Every line from the one with "- MED16 (mediator" to the end of the entries, both included, is to be copied exactly; the other lines stay out.

[EXTRACTED ENTRIES]

Phenotype: Inability to walk by childhood/adolescence
Species: Homo sapiens
Database: Human Phenotype Ontology gene annotations
Identifier: HP:0006915
Parent terms: is a Inability to walk

Genes with this phenotype in their diseases (10):
- BORCS8 (BLOC-1 related complex subunit 8): neurodegeneration, infantile-onset, with optic atrophy and brain abnormalities (OMIM:620987, 5/5)
- GDAP1 (ganglioside induced differentiation associated protein 1): Charcot-Marie-Tooth disease type 4A (OMIM:214400)
- INPP4A (inositol polyphosphate-4-phosphatase type I A): neurodevelopmental disorder with growth impairment, quadriparesis, and poor or absent speech (OMIM:621354, 21/21)
- KCNT1 (potassium sodium-activated channel subfamily T member 1): developmental and epileptic encephalopathy, 14 (OMIM:614959, 3/8)
- LGI1 (leucine rich glioma inactivated 1): developmental and epileptic encephalopathy 121 (OMIM:621475, 4/4)
- MED16 (mediator complex subunit 16): Guillouet-Gordon syndrome (OMIM:621220, 2/2)
- MFN2 (mitofusin 2): Autosomal dominant Charcot-Marie-Tooth disease type 2A2 (ORPHA:99947, occasional)
- SLC6A17 (solute carrier family 6 member 17): intellectual developmental disorder, autosomal recessive 48 (OMIM:616269, 1/1)
- TRPM3 (transient receptor potential cation channel subfamily M member 3): neurodevelopmental disorder with hypotonia, dysmorphic facies, and skeletal anomalies, with or without seizures (OMIM:620224, 2/8)
- UNC13A (unc-13 homolog A): neurodevelopmental disorder with speech delay, movement abnormalities, and seizures (OMIM:621456, 1/1)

[/EXTRACTED ENTRIES]

• [EXERCISE ANSWER]:
- MED16 (mediator complex subunit 16): Guillouet-Gordon syndrome (OMIM:621220, 2/2)
- MFN2 (mitofusin 2): Autosomal dominant Charcot-Marie-Tooth disease type 2A2 (ORPHA:99947, occasional)
- SLC6A17 (solute carrier family 6 member 17): intellectual developmental disorder, autosomal recessive 48 (OMIM:616269, 1/1)
- TRPM3 (transient receptor potential cation channel subfamily M member 3): neurodevelopmental disorder with hypotonia, dysmorphic facies, and skeletal anomalies, with or without seizures (OMIM:620224, 2/8)
- UNC13A (unc-13 homolog A): neurodevelopmental disorder with speech delay, movement abnormalities, and seizures (OMIM:621456, 1/1)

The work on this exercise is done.